Because of this, datasets have become a prized target not only for the Cyberattacker, but also for those rogue employees that are considering launching an Insider Attack.

So now all of this begs the question: How can a CISO and their IT Security team mitigate the risks of “Shadow Generative AI” from happening in the first place?  This can be examined from a couple of different areas but let us start at the heart of the matter: the datasets.

Every effort must be taken to ensure that they are as secure as possible.  You can even think of this is as a “Wash, Rinse, and Repeat” cycle:

1)     Before Ingestion:

Make sure that all pathways that lead from the database to the actual model are secure.  It is at this first point that the datasets will be “ingested”, and thus, this can be considered to be the most vulnerable point.  Aside from this, you must make sure that the datasets are cleansed and optimized as much as possible.  This is imperative, because if they are not, the processing of any submitted query and the output that must be created from it will be skewed.

2)     In Process:

The appropriate controls also need to be put into place to protect the model in the first instance.  This simply means that only the authorized employees should be able to gain access to it, such as the data scientists that have built the model and the data analysts that examine the processes that are taking place from within it.

3)     What Comes Out:

In the end, once all the datasets have been inputted, and processed per the query that was submitted by the end user, the result is the answer to the question, or in more technical terms, the “output”.  But even here, the appropriate safeguards must be out into place not only to ensure the privacy of the end user, but if the outputs that have derived are created for market intelligence purposes, then this can be considered as Intellectual Property, which needs to be highly protected.

This entire process must be run each time the model is submitted with a new query, or a new one has been created from scratch.

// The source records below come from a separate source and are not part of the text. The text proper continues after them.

Acetobacter_aceti_SEED_model (sandialabs/RetSynth): Glycerophospholipid metabolism
Organism: Acetobacter aceti
3 reactions.
The model file names no subsystems; reactions are grouped by the subsystem or pathway that their identifiers have in BiGG, VMH, KEGG or MetaCyc.

- NH3 + Acetaldehyde => Aminoethanol in the cytosol_0. Ethanolamine ammonia-lyase (EC 4.3.1.7), encoded by unknown gene.
- Aminoethanol + Glycerol-3-phosphate => H2O + Glycerophosphoethanolamine in the cytosol_0. sn-Glycero-3-phosphoethanolamine glycerophosphohydrolase (EC 3.1.4.2), encoded by unknown gene.
- Glycerol-3-phosphate + CMP => H2O + CDPglycerol in the cytosol_0. CDPglycerol phosphoglycerohydrolase (EC 3.6.1.16), encoded by unknown gene.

The second angle of attack here is the policies that CISO and the IT Security implement with regards to the usage of Generative AI in the workplace.  Here are some key things to be considered:

Ø  Use Obfuscation: This is where Data Tokens can be created to represent the actual datasets.  As a result, even if they are hijacked, there is very little that the Cyberattacker can do with it. 

 

Ø  Watch The Access:  In this regard, you will want to follow up on the concept of “Least Privilege”.  This is where you assign those rights, permissions, and privileges that are absolutely for the employee to do their jobs, and no more than that.  This also holds true for the Generative AI models.  The scientists and analysts that work on them should be only given what they absolutely need.

My Thoughts on This:

There is another motivating factor for the CISO and their IT Security team to be on their toes.  All of the datasets that are used are now starting to come under the purview of the data privacy laws, such as the GDPR and the CCPA.  Meaning, if the controls are not in place or have not been further optimized to protect them, they could also face an exhaustive audit and steep financial penalties.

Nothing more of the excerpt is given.